In an embodiment, the resource information of the SL PRS includes one or more of the following:

• • a positioning resource identifier of the SL PRS;
  • frequency domain resource information of the SL PRS;
  • time domain resource information of the SL PRS;
  • a period of the SL PRS;
  • a resource period type of the SL PRS;
  • a resource type of the SL PRS;
  • a resource bandwidth part identifier of the SL PRS;
  • quasi co-location information of the SL PRS;
  • activation time and/or duration of the SL PRS; or
  • a valid duration of the SL PRS.

In an embodiment, the configuration information for the SL MG of the second terminal includes one or more of the following:

• • a frequency point where the SL PRS locates;
  • a measurement period and offset of the SL PRS;
  • a measurement duration of the SL PRS; or
  • a valid duration of the SL MG.

In an embodiment, the first message includes any of the following:

• • a radio resource control message; or
  • a media access control-control element (MAC CE) message.

FIG. 14 is a second schematic structural diagram of an apparatus for resource scheduling according to an embodiment of the present application, where the apparatus is configured in a first network device. As shown in FIG. 14, the apparatus includes:

• • a second receiving unit 1400, used for receiving a first message sent from a first terminal, where the first message is configured to indicate first information; and
  • a first scheduling unit 1410, used for scheduling transmission resources for the first terminal based on the first information.

In an embodiment, the first information includes resource information of a sidelink positioning reference signal (SL PRS) or configuration information for a sidelink measurement gap (SL MG) of a second terminal.

In an embodiment, scheduling transmission resources for the first terminal based on the first information includes:

• • scheduling transmission resources for the first terminal to send sidelink and/or perform air interface transmission based on the resource information of the SL PRS; or
  • scheduling transmission resources for the first terminal to send sidelink data to the second terminal based on the configuration information for the SL MG of the second terminal.

In an embodiment, scheduling transmission resources for the first terminal to send sidelink and/or perform air interface transmission based on the resource information of the SL PRS includes:

• • scheduling, based on the resource information of the SL PRS, resources other than time-frequency resources or time domain resources for receiving the SL PRS for the first terminal to send sidelink and/or perform air interface transmission.

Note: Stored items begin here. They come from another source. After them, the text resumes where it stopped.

Fatty acid biosynthesis - Clostridium neonatale
KEGG pathway cnn00061
Organism: Clostridium neonatale (Prokaryotes > Bacteria > Clostridia > Clostridium)
Class: Metabolism > Lipid metabolism

[Fatty acid biosynthesis, elongation (module M00083, complete in this genome)]
1) Acetyl-[acyl-carrier protein] + Malonyl-[acyl-carrier protein] => Acetoacetyl-[acp]. Acetyl-[acyl-carrier protein] + Malonyl-[acyl-carrier protein] <=> Acetoacetyl-[acp] + CO2 + Acyl-carrier protein (R04355, EC 2.3.1.179). Catalysed by 3-oxoacyl-[acyl-carrier-protein] synthase II: fabF (CNEO_3452).
2) Acetoacetyl-[acp] <=> (3R)-3-Hydroxybutanoyl-[acyl-carrier protein]. (3R)-3-Hydroxybutanoyl-[acyl-carrier protein] + NADP+ <=> Acetoacetyl-[acp] + NADPH + H+ (R04533, EC 1.1.1.100). Catalysed by 3-oxoacyl-[acyl-carrier protein] reductase: CNEO_1959, fabG (CNEO_3453).
3) (3R)-3-Hydroxybutanoyl-[acyl-carrier protein] <=> But-2-enoyl-[acyl-carrier protein]. (3R)-3-Hydroxybutanoyl-[acyl-carrier protein] <=> But-2-enoyl-[acyl-carrier protein] + H2O (R04428, EC 4.2.1.59). Catalysed by 3-hydroxyacyl-[acyl-carrier-protein] dehydratase: fabZ (CNEO_3450).
4) But-2-enoyl-[acyl-carrier protein] <=> Butyryl-[acp]. Butyryl-[acp] + NAD+ <=> But-2-enoyl-[acyl-carrier protein] + NADH + H+ (R04429, EC 1.3.1.9). Catalysed by enoyl-[acyl-carrier protein] reductase II: fabK (CNEO_3455).
5) Butyryl-[acp] + Malonyl-[acyl-carrier protein] => 3-Oxohexanoyl-[acp]. Butyryl-[acp] + Malonyl-[acyl-carrier protein] <=> 3-Oxohexanoyl-[acp] + CO2 + Acyl-carrier protein (R04952, EC 2.3.1.179). Catalysed by 3-oxoacyl-[acyl-carrier-protein] synthase II: fabF.
6) 3-Oxohexanoyl-[acp] <=> (3R)-3-Hydroxyhexanoyl-[acyl-carrier protein]. (3R)-3-Hydroxyhexanoyl-[acyl-carrier protein] + NADP+ <=> 3-Oxohexanoyl-[acp] + NADPH + H+ (R04953, EC 1.1.1.100). Catalysed by 3-oxoacyl-[acyl-carrier protein] reductase: CNEO_1959, fabG.
7) (3R)-3-Hydroxyhexanoyl-[acyl-carrier protein] <=> trans-Hex-2-enoyl-[acp]. (3R)-3-Hydroxyhexanoyl-[acyl-carrier protein] <=> trans-Hex-2-enoyl-[acp] + H2O (R04954, EC 4.2.1.59). Catalysed by 3-hydroxyacyl-[acyl-carrier-protein] dehydratase: fabZ.
8) trans-Hex-2-enoyl-[acp] <=> Hexanoyl-[acp]. Hexanoyl-[acp] + NAD+ <=> trans-Hex-2-enoyl-[acp] + NADH + H+ (R04955, EC 1.3.1.9). Catalysed by enoyl-[acyl-carrier protein] reductase II: fabK.
9) Hexanoyl-[acp] + Malonyl-[acyl-carrier protein] => 3-Oxooctanoyl-[acp]. Hexanoyl-[acp] + Malonyl-[acyl-carrier protein] <=> 3-Oxooctanoyl-[acp] + CO2 + Acyl-carrier protein (R04957, EC 2.3.1.179). Catalysed by 3-oxoacyl-[acyl-carrier-protein] synthase II: fabF.
10) 3-Oxooctanoyl-[acp] <=> (3R)-3-Hydroxyoctanoyl-[acyl-carrier protein]. (3R)-3-Hydroxyoctanoyl-[acyl-carrier protein] + NADP+ <=> 3-Oxooctanoyl-[acp] + NADPH + H+ (R04536, EC 1.1.1.100). Catalysed by 3-oxoacyl-[acyl-carrier protein] reductase: CNEO_1959, fabG.
11) (3R)-3-Hydroxyoctanoyl-[acyl-carrier protein] <=> trans-Oct-2-enoyl-[acp]. (3R)-3-Hydroxyoctanoyl-[acyl-carrier protein] <=> trans-Oct-2-enoyl-[acp] + H2O (R04537, EC 4.2.1.59). Catalysed by 3-hydroxyacyl-[acyl-carrier-protein] dehydratase: fabZ.
12) trans-Oct-2-enoyl-[acp] <=> Octanoyl-[acp]. Octanoyl-[acp] + NAD+ <=> trans-Oct-2-enoyl-[acp] + NADH + H+ (R04958, EC 1.3.1.9). Catalysed by enoyl-[acyl-carrier protein] reductase II: fabK.
13) Octanoyl-[acp] + Malonyl-[acyl-carrier protein] => 3-Oxodecanoyl-[acp]. Octanoyl-[acp] + Malonyl-[acyl-carrier protein] <=> 3-Oxodecanoyl-[acp] + CO2 + Acyl-carrier protein (R04960, EC 2.3.1.179). Catalysed by 3-oxoacyl-[acyl-carrier-protein] synthase II: fabF.
14) 3-Oxodecanoyl-[acp] <=> (3R)-3-Hydroxydecanoyl-[acyl-carrier protein]. (3R)-3-Hydroxydecanoyl-[acyl-carrier protein] + NADP+ <=> 3-Oxodecanoyl-[acp] + NADPH (R04534, EC 1.1.1.100). Catalysed by 3-oxoacyl-[acyl-carrier protein] reductase: CNEO_1959, fabG.
15) (3R)-3-Hydroxydecanoyl-[acyl-carrier protein] <=> trans-Dec-2-enoyl-[acp]. (3R)-3-Hydroxydecanoyl-[acyl-carrier protein] <=> trans-Dec-2-enoyl-[acp] + H2O (R04535, EC 4.2.1.59). Catalysed by 3-hydroxyacyl-[acyl-carrier-protein] dehydratase: fabZ.
16) trans-Dec-2-enoyl-[acp] <=> Decanoyl-[acp]. Decanoyl-[acp] + NAD+ <=> trans-Dec-2-enoyl-[acp] + NADH + H+ (R04961, EC 1.3.1.9). Catalysed by enoyl-[acyl-carrier protein] reductase II: fabK.
17) Decanoyl-[acp] + Malonyl-[acyl-carrier protein] => 3-Oxododecanoyl-[acp]. Decanoyl-[acp] + Malonyl-[acyl-carrier protein] <=> 3-Oxododecanoyl-[acp] + CO2 + Acyl-carrier protein (R04963, EC 2.3.1.179). Catalysed by 3-oxoacyl-[acyl-carrier-protein] synthase II: fabF.
18) 3-Oxododecanoyl-[acp] <=> (3R)-3-Hydroxydodecanoyl-[acyl-carrier protein]. (3R)-3-Hydroxydodecanoyl-[acyl-carrier protein] + NADP+ <=> 3-Oxododecanoyl-[acp] + NADPH + H+ (R04964, EC 1.1.1.100). Catalysed by 3-oxoacyl-[acyl-carrier protein] reductase: CNEO_1959, fabG.
19) (3R)-3-Hydroxydodecanoyl-[acyl-carrier protein] <=> trans-Dodec-2-enoyl-[acp]. (3R)-3-Hydroxydodecanoyl-[acyl-carrier protein] <=> trans-Dodec-2-enoyl-[acp] + H2O (R04965, EC 4.2.1.59). Catalysed by 3-hydroxyacyl-[acyl-carrier-protein] dehydratase: fabZ.
20) trans-Dodec-2-enoyl-[acp] <=> Dodecanoyl-[acyl-carrier protein]. Dodecanoyl-[acyl-carrier protein] + NAD+ <=> trans-Dodec-2-enoyl-[acp] + NADH + H+ (R04724, EC 1.3.1.9). Catalysed by enoyl-[acyl-carrier protein] reductase II: fabK.
21) Dodecanoyl-[acyl-carrier protein] + Malonyl-[acyl-carrier protein] => 3-Oxotetradecanoyl-[acp]. Dodecanoyl-[acyl-carrier protein] + Malonyl-[acyl-carrier protein] <=> 3-Oxotetradecanoyl-[acp] + CO2 + Acyl-carrier protein (R04726, EC 2.3.1.179). Catalysed by 3-oxoacyl-[acyl-carrier-protein] synthase II: fabF.
22) 3-Oxotetradecanoyl-[acp] <=> (3R)-3-Hydroxytetradecanoyl-[acyl-carrier protein]. (3R)-3-Hydroxytetradecanoyl-[acyl-carrier protein] + NADP+ <=> 3-Oxotetradecanoyl-[acp] + NADPH + H+ (R04566, EC 1.1.1.100). Catalysed by 3-oxoacyl-[acyl-carrier protein] reductase: CNEO_1959, fabG.
23) (3R)-3-Hydroxytetradecanoyl-[acyl-carrier protein] <=> trans-Tetradec-2-enoyl-[acp]. (3R)-3-Hydroxytetradecanoyl-[acyl-carrier protein] <=> trans-Tetradec-2-enoyl-[acp] + H2O (R04568, EC 4.2.1.59). Catalysed by 3-hydroxyacyl-[acyl-carrier-protein] dehydratase: fabZ.
24) trans-Tetradec-2-enoyl-[acp] <=> Tetradecanoyl-[acp]. Tetradecanoyl-[acp] + NAD+ <=> trans-Tetradec-2-enoyl-[acp] + NADH + H+ (R04966, EC 1.3.1.9). Catalysed by enoyl-[acyl-carrier protein] reductase II: fabK.
25) Tetradecanoyl-[acp] + Malonyl-[acyl-carrier protein] => 3-Oxohexadecanoyl-[acp]. Tetradecanoyl-[acp] + Malonyl-[acyl-carrier protein] <=> 3-Oxohexadecanoyl-[acp] + CO2 + Acyl-carrier protein (R04968, EC 2.3.1.179). Catalysed by 3-oxoacyl-[acyl-carrier-protein] synthase II: fabF.
26) 3-Oxohexadecanoyl-[acp] <=> (3R)-3-Hydroxypalmitoyl-[acyl-carrier protein]. (3R)-3-Hydroxypalmitoyl-[acyl-carrier protein] + NADP+ <=> 3-Oxohexadecanoyl-[acp] + NADPH + H+ (R04543, EC 1.1.1.100). Catalysed by 3-oxoacyl-[acyl-carrier protein] reductase: CNEO_1959, fabG.
27) (3R)-3-Hydroxypalmitoyl-[acyl-carrier protein] <=> trans-Hexadec-2-enoyl-[acp]. (3R)-3-Hydroxypalmitoyl-[acyl-carrier protein] <=> trans-Hexadec-2-enoyl-[acp] + H2O (R04544, EC 4.2.1.59). Catalysed by 3-hydroxyacyl-[acyl-carrier-protein] dehydratase: fabZ.
28) trans-Hexadec-2-enoyl-[acp] <=> Hexadecanoyl-[acp]. Hexadecanoyl-[acp] + NAD+ <=> trans-Hexadec-2-enoyl-[acp] + NADH + H+ (R04969, EC 1.3.1.9). Catalysed by enoyl-[acyl-carrier protein] reductase II: fabK.

[Fatty acid biosynthesis, initiation (module M00082, complete in this genome)]
1) Acetyl-CoA <=> Malonyl-CoA. ATP + Acetyl-CoA + HCO3- <=> ADP + Orthophosphate + Malonyl-CoA (R00742, EC 6.4.1.2). Catalysed by acetyl-CoA carboxylase, biotin carboxylase subunit: accC (CNEO_1220), accC (CNEO_3449); acetyl-CoA carboxylase carboxyl transferase subunit alpha: accA (CNEO_3447); acetyl-CoA carboxylase carboxyl transferase subunit beta: accD (CNEO_3448); acetyl-CoA carboxylase biotin carboxyl carrier protein: accB (CNEO_1219), accB (CNEO_3451).
2) Malonyl-CoA => Malonyl-[acyl-carrier protein]. Malonyl-CoA + Acyl-carrier protein <=> CoA + Malonyl-[acyl-carrier protein] (R01626, EC 2.3.1.39). Catalysed by [acyl-carrier-protein] S-malonyltransferase: fabD (CNEO_3454).
3) From the substrate of step 1: Acetyl-CoA => Acetyl-[acyl-carrier protein]. Reaction R01624. No gene of this genome is placed on this step.
4) Acetyl-[acyl-carrier protein] + Malonyl-[acyl-carrier protein] => Acetoacetyl-[acp]. Reaction R04355 (fabF), as in step 1 of module M00083.
- Alternative to steps 3-4: Acetyl-CoA + Malonyl-[acyl-carrier protein] => Acetoacetyl-[acp]. Acetyl-CoA + Malonyl-[acyl-carrier protein] <=> Acetoacetyl-[acp] + CoA + CO2 (R10707, EC 2.3.1.180). Catalysed by 3-oxoacyl-[acyl-carrier-protein] synthase III: CNEO_1316, fabH (CNEO_3457).

[Further reactions]
- Acyl-[acyl-carrier protein] + Malonyl-[acyl-carrier protein] => 3-Oxoacyl-[acyl-carrier protein]. Acyl-[acyl-carrier protein] + Malonyl-[acyl-carrier protein] <=> 3-Oxoacyl-[acyl-carrier protein] + CO2 + Acyl-carrier protein (R02768, EC 2.3.1.179). Catalysed by 3-oxoacyl-[acyl-carrier-protein] synthase II: fabF.
- 3-Oxoacyl-[acyl-carrier protein] <=> (3R)-3-Hydroxyacyl-[acyl-carrier protein]. (3R)-3-Hydroxyacyl-[acyl-carrier protein] + NADP+ <=> 3-Oxoacyl-[acyl-carrier protein] + NADPH + H+ (R02767, EC 1.1.1.100). Catalysed by 3-oxoacyl-[acyl-carrier protein] reductase: CNEO_1959, fabG.
- (3R)-3-Hydroxyacyl-[acyl-carrier protein] <=> trans-2,3-Dehydroacyl-[acyl-carrier protein]. (3R)-3-Hydroxyacyl-[acyl-carrier protein] <=> trans-2,3-Dehydroacyl-[acyl-carrier protein] + H2O (R10208, EC 4.2.1.59). Catalysed by 3-hydroxyacyl-[acyl-carrier-protein] dehydratase: fabZ.
- trans-2,3-Dehydroacyl-[acyl-carrier protein] <=> Acyl-[acyl-carrier protein]. Acyl-[acyl-carrier protein] + NAD+ <=> trans-2,3-Dehydroacyl-[acyl-carrier protein] + NADH + H+ (R01403, EC 1.3.1.9). Catalysed by enoyl-[acyl-carrier protein] reductase II: fabK.
- Hexadecanoyl-[acp] + Malonyl-[acyl-carrier protein] => 3-Oxostearoyl-[acp]. Hexadecanoyl-[acp] + Malonyl-[acyl-carrier protein] <=> 3-Oxostearoyl-[acp] + Acyl-carrier protein + CO2 (R07762, EC 2.3.1.179). Catalysed by 3-oxoacyl-[acyl-carrier-protein] synthase II: fabF.
- 3-Oxostearoyl-[acp] <=> (3R)-3-Hydroxyoctadecanoyl-[acyl-carrier protein]. 3-Oxostearoyl-[acp] + NADPH + H+ <=> (3R)-3-Hydroxyoctadecanoyl-[acyl-carrier protein] + NADP+ (R07763, EC 1.1.1.100). Catalysed by 3-oxoacyl-[acyl-carrier protein] reductase: CNEO_1959, fabG.
- (3R)-3-Hydroxyoctadecanoyl-[acyl-carrier protein] <=> (2E)-Octadecenoyl-[acp]. (3R)-3-Hydroxyoctadecanoyl-[acyl-carrier protein] <=> (2E)-Octadecenoyl-[acp] + H2O (R07764, EC 2.3.1.-, 4.2.1.-). Catalysed by 3-hydroxyacyl-[acyl-carrier-protein] dehydratase: fabZ.
- (2E)-Octadecenoyl-[acp] <=> Octadecanoyl-[acyl-carrier protein]. (2E)-Octadecenoyl-[acp] + NADH + H+ <=> Octadecanoyl-[acyl-carrier protein] + NAD+ (R07765, EC 1.3.1.9). Catalysed by enoyl-[acyl-carrier protein] reductase II: fabK.

[Modules complete in this genome]
- Fatty acid biosynthesis, initiation (M00082)
- Fatty acid biosynthesis, elongation (M00083)
MapMan bin: Protein homeostasis > protein quality control > Hsp90 chaperone system > Hsp90-co-chaperone (SGT1)
Species: Actinidia chinensis
Database: MapMan bin assignment (PLAZA 5.0)
Identifier: 19.1.6.3
Parent terms: is a Protein homeostasis > protein quality control > Hsp90 chaperone system

Genes assigned to this bin (5):
- Actinidia27360
- Actinidia08592
- Actinidia03143
- Actinidia33725
- Actinidia31845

In an embodiment, scheduling transmission resources for the first terminal to send sidelink and/or perform air interface transmission based on the resource information of the SL PRS includes:

• • determining configuration information for an SL MG of the first terminal based on the resource information of the SL PRS; and
  • scheduling resources outside a time range of the SL MG of the first terminal for the first terminal to send sidelink and/or perform air interface transmission.

In an embodiment, scheduling the transmission resources for the first terminal to send sidelink data to the second terminal based on the configuration information for the SL MG of the second terminal includes:

• • scheduling, based on the configuration information for the SL MG of the second terminal, resources outside a time range of the SL MG of the second terminal for the first terminal to send sidelink data to the second terminal.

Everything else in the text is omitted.